My brother is a Xray tech. He went to Nuclear Med school in Memphis and while in school he worked weekends as a tech. One night he got a call at 2 a.m. to do a barium enema on a 92 year old women who was DNR and on lots of MS. He feared she would code on him in Xray so he refused take her unless the resident who ordered the exam would come to xray with him. She was mad about it but finally came. He placed here at the foot of the bed behind a table that held his supplies. It hit here about the waist. He said as he went to insert the tip of the barium cath he felt resistance. He said as he turned to ask the resident if she did rectal exam he removed the tip. As he did the patient exploded all over the resident. He said that the poop covered her from table level all the way up and over her head. He said it even hit the wall behind her. Th only part of her upper body not covered was where her eyes where covered by glasses. He said she couldn't say anything due to the fact it was all over her mouth.

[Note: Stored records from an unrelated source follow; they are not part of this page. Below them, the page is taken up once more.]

One subsystem of 2015_07_22_model (marichards/methanococcus), a genome-scale metabolic model of an organism or community that the file does not name: 6 reactions and 4 genes.

1. Acetyl-CoA:D-glucosamine-1-phosphate N-acetyltransferase, EC 2.3.1.157, 2.3.1.4
   D-Glucosamine1-phosphate + Acetyl-CoA => H + N-Acetyl-D-glucosamine1-phosphate + CoA  (cytosol)
   Genes: mmp1076 and mmp1076

2. UTP:N-acetyl-alpha-D-glucosamine-1-phosphate uridylyltransferase, EC 2.7.7.23
   N-Acetyl-D-glucosamine1-phosphate + UTP <=> PPi + UDP-N-acetylglucosamine  (cytosol)
   Genes: mmp1076 and mmp1076

3. UDP-N-acetylglucosamine-N-acetylmuramyl-(pentapeptide)pyrophosphoryl-undecaprenol N-acetylglucosamine transferase, EC 2.4.1.227
   UDP-N-acetylglucosamine + Undecaprenyl-diphospho-N-acetylmuramoyl-L-alanyl-D-glutamyl-meso-2-6-diaminopimeloyl-D-alanyl-D-alanine => UDP + Undecaprenyl-diphospho-N-acetylmuramoyl-N-acetylglucosamine-L-ala-D-glu-meso-2-6-diaminopimeloyl-D-ala-D-ala  (cytosol)
   Genes: mmp0403

4. Undecaprenyl-diphospho-N-acetylmuramoyl-(N-acetylglucosamine)-, EC 6.3.1.2
   ATP + NH3 + Undecaprenyl-diphospho-N-acetylmuramoyl-N-acetylglucosamine-L-ala-D-glu-meso-2-6-diaminopimeloyl-D-ala-D-ala => H + Phosphate + ADP + Undecaprenyl-diphospho-N-acetylmuramoyl-N-acetylglucosamine-L-alanyl-D-glutaminyl-meso-2_6-diaminopimeloyl-D-alanyl-D-alanine  (cytosol)
   Genes: mmp1206

5. Undecaprenyl-diphospho-N-acetylmuramoyl-(N-acetylglucosamine)-, EC 6.3.1.2
   ATP + NH3 + Undecaprenyl-diphospho-N-acetylmuramoyl-N-acetylglucosamine-L-alanyl-gamma-D-glutamyl-L-lysyl-D-alanyl-D-alanine => H + Phosphate + ADP + Undecaprenyl-diphospho-N-acetylmuramoyl-N-acetylglucosamine-L-alanyl-D-isoglutaminyl-L-lysyl-D-alanyl-D-alanine  (cytosol)
   Genes: mmp1206

6. UDPMurAc(oyl-L-Ala-D-gamma-Glu-L-Lys-D-Ala-D-Ala):undecaprenyl-, EC 2.7.8.13
   Undecaprenylphosphate + UDP-N-acetylmuramoyl-L-alanyl-D-glutamyl-6-carboxy-L-lysyl-D-alanyl-_D-alanine => UMP + Undecaprenyl-diphospho-N-acetylmuramoyl-L-alanyl-D-glutamyl-meso-2-6-diaminopimeloyl-D-alanyl-D-alanine  (cytosol)
   Genes: mmp1423

Subsystem: Peptidoglycan Biosynthesis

Specializes in medical with other stuff chucked in!.
This is not mine

My brother is a Xray tech. He went to Nuclear Med school in Memphis and while in school he worked weekends as a tech. One night he got a call at 2 a.m. to do a barium enema on a 92 year old women who was DNR and on lots of MS. He feared she would code on him in Xray so he refused take her unless the resident who ordered the exam would come to xray with him. She was mad about it but finally came. He placed here at the foot of the bed behind a table that held his supplies. It hit here about the waist. He said as he went to insert the tip of the barium cath he felt resistance. He said as he turned to ask the resident if she did rectal exam he removed the tip. As he did the patient exploded all over the resident. He said that the poop covered her from table level all the way up and over her head. He said it even hit the wall behind her. Th only part of her upper body not covered was where her eyes where covered by glasses. He said she couldn't say anything due to the fact it was all over her mouth.

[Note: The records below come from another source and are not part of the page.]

Cardiolipin Biosynthesis CL(16:0/20:2(11Z,14Z)/18:1(9Z)/16:0) (SMP0281378)

Organism: Mus musculus
Category: Metabolite Pathway / Metabolic

Reactions among these elements
1. Dihydroxyacetone phosphate + NADH => Glycerol 3-phosphate + NAD; catalysed by Glycerol-3-phosphate dehydrogenase [NAD(+)], cytoplasmic (Gpd1)
2. LysoPA(16:0/0:0) + Eicosadienoyl-CoA => Coenzyme A + PA(16:0/20:2(11Z,14Z)); catalysed by 1-Acyl-sn-glycerol-3-phosphate acyltransferase epsilon

Proteins
Glycerol-3-phosphate dehydrogenase [NAD(+)], cytoplasmic (Gpd1, P13707); Glycerol-3-phosphate dehydrogenase [NAD(+)], cytoplasmic (Gpd1, Q5DTS5); 1-Acyl-sn-glycerol-3-phosphate acyltransferase epsilon (Agpat5, Q9D1E8); 1-acyl-sn-glycerol-3-phosphate acyltransferase epsilon (Agpat5, Q8CGN6); Phosphatidate cytidylyltransferase 2 (Cds2, Q99L43); Phosphatidate cytidylyltransferase 2 (Cds2, Q6NSU1); CDP-diacylglycerol--glycerol-3-phosphate 3-phosphatidyltransferase, mitochondrial (Pgs1, Q8BHF7); CDP-diacylglycerol--glycerol-3-phosphate 3-phosphatidyltransferase, mitochondrial (Pgs1, Q8R4R7); Phosphatidylglycerophosphatase and protein-tyrosine phosphatase 1 (Ptpmt1, Q66GT5); Phosphatidylglycerophosphatase and protein-tyrosine phosphatase 1 (Ptpmt1, Q9D622); Glycerol-3-phosphate acyltransferase; Cardiolipin synthase

Genes in the diagram
Gpam, Crls1

Metabolites
CDP-DG(18:1(9Z)/16:0); Coenzyme A; Cytidine monophosphate; Cytidine triphosphate; Dihydroxyacetone phosphate; Eicosadienoyl-CoA; Glycerol 3-phosphate; Hydrogen Ion; LysoPA(16:0/0:0); NAD; NADH; PA(16:0/20:2(11Z,14Z)); PG(16:0/16:0); Phosphate; Pyrophosphate; Water

Summary
Cardiolipin (CL) is an important component of the inner mitochondrial membrane where it constitutes about 20% of the total lipid composition. It is essential for the optimal function of numerous enzymes that are involved in mitochondrial energy metabolism (Wikipedia). Cardiolipin biosynthesis occurs mainly in the mitochondria, but there also exists an alternative synthesis route for CDP-diacylglycerol that takes place in the endoplasmic reticulum. This second route may supplement this pathway. All membrane-localized enzymes are coloured dark green in the image. First, dihydroxyacetone phosphate (or glycerone phosphate) from glycolysis is used by the cytosolic enzyme glycerol-3-phosphate dehydrogenase [NAD(+)] to synthesize sn-glycerol 3-phosphate. Second, the mitochondrial outer membrane enzyme glycerol-3-phosphate acyltransferase esterifies an acyl-group to the sn-1 position of sn-glycerol 3-phosphate to form 1-acyl-sn-glycerol 3-phosphate (lysophosphatidic acid or LPA). Third, the enzyme 1-acyl-sn-glycerol-3-phosphate acyltransferase converts LPA into phosphatidic acid (PA or 1,2-diacyl-sn-glycerol 3-phosphate) by esterifying an acyl-group to the sn-2 position of the glycerol backbone. PA is then transferred to the inner mitochondrial membrane to continue cardiolipin synthesis. Fourth, magnesium-dependent phosphatidate cytidylyltransferase catalyzes the conversion of PA into CDP-diacylglycerol. Fifth, CDP-diacylglycerol--glycerol-3-phosphate 3-phosphatidyltransferase synthesizes phosphatidylglycerophosphate (PGP). Sixth, phosphatidylglycerophosphatase and protein-tyrosine phosphatase dephosphorylates PGP to form phosphatidylglycerol (PG). Last, cardiolipin synthase catalyzes the synthesis of cardiolipin by transferring a phosphatidyl group from a second CDP-diacylglycerol to PG. It requires a divalent metal cation cofactor.

References
PMID 3027100, PMID 3755721, PMID 3015943, PMID 1721057, PMID 16682971, PMID 16141072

Ha ha, that's really horrible :rotfl: .

Emma

Specializes in LTC, CPR instructor, First aid instructor..
Ha ha, that's really horrible :rotfl: .

Emma

I can see it all now.
I once worked with a fellow EMT whose house was like this. There was NO excuse for that with that person. I also have been in several houses like this, but at least they were patients. But the Gorilla was the one that got me laughing.:rotfl:

When I was doing home health a few years ago I went into a house where everything was made of welded together hub caps. When I say everything, I mean everything except the TV. Even the tiolet seat. It was like something out of the ravings of the recesses of a lunatic's mind. Who would want this? Why would someone want this? Very creative in a cluttered, metallic, sharp edged sort of way.

:uhoh21: :chuckle :uhoh3:

You know, after reading this thread and almost crying with laughter and horror, my greatest surprise is the frequency with which morbidly obese women use their fat pads and breasts as ersatz purses. Milk cartons, sandwiches, kittens, spare change, car keys, you name it. The ultimate in utilitarian thinking, I guess.

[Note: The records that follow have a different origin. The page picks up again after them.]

Benzoate degradation in Escherichia coli 0 1288
Subsystem of AGORA2 Escherichia coli 0 1288, a genome-scale metabolic model of Escherichia coli 0 1288, version 2.01. It holds 3 reactions and 2 genes.

reaction | equation | compartment | EC | gene rule | PMID
3-oxoadipyl-CoA thiolase | CoA + 3-Oxoadipyl-CoA -> Acetyl-CoA + Succinyl-CoA | cytosol | 2.3.1.174 | - | -
1,2-dihydrodihydroxybenzoate dehydrogenase | cis-1,2-dihydroxycyclohexa-3,5-diene-1-carboxylate + NAD+ -> Catechol + CO2 + H+ + NADH | cytosol | 1.3.1.25 | WP_000347633.1 | -
benzoylformate carboxy-lyase | Benzoylformate + H+ <-> Benzaldehyde + CO2 | cytosol | - | BC06_RS13855 | -

Genes: WP_000347633.1, BC06_RS13855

This is the very reason we are nurses. We are a unique bunch in that we become fixated on, talk about, and laugh at all the sick, yucky stuff, and we have such a sick sense of humor. I just looooove it. Gotta love a nurse. Lots of people would gag, pass out, or be revolted at the stuff we deal with on a daily basis.

TOO TRUE. After reading these stories and hearing some from nursing friends, you really see how tough nurses have to be.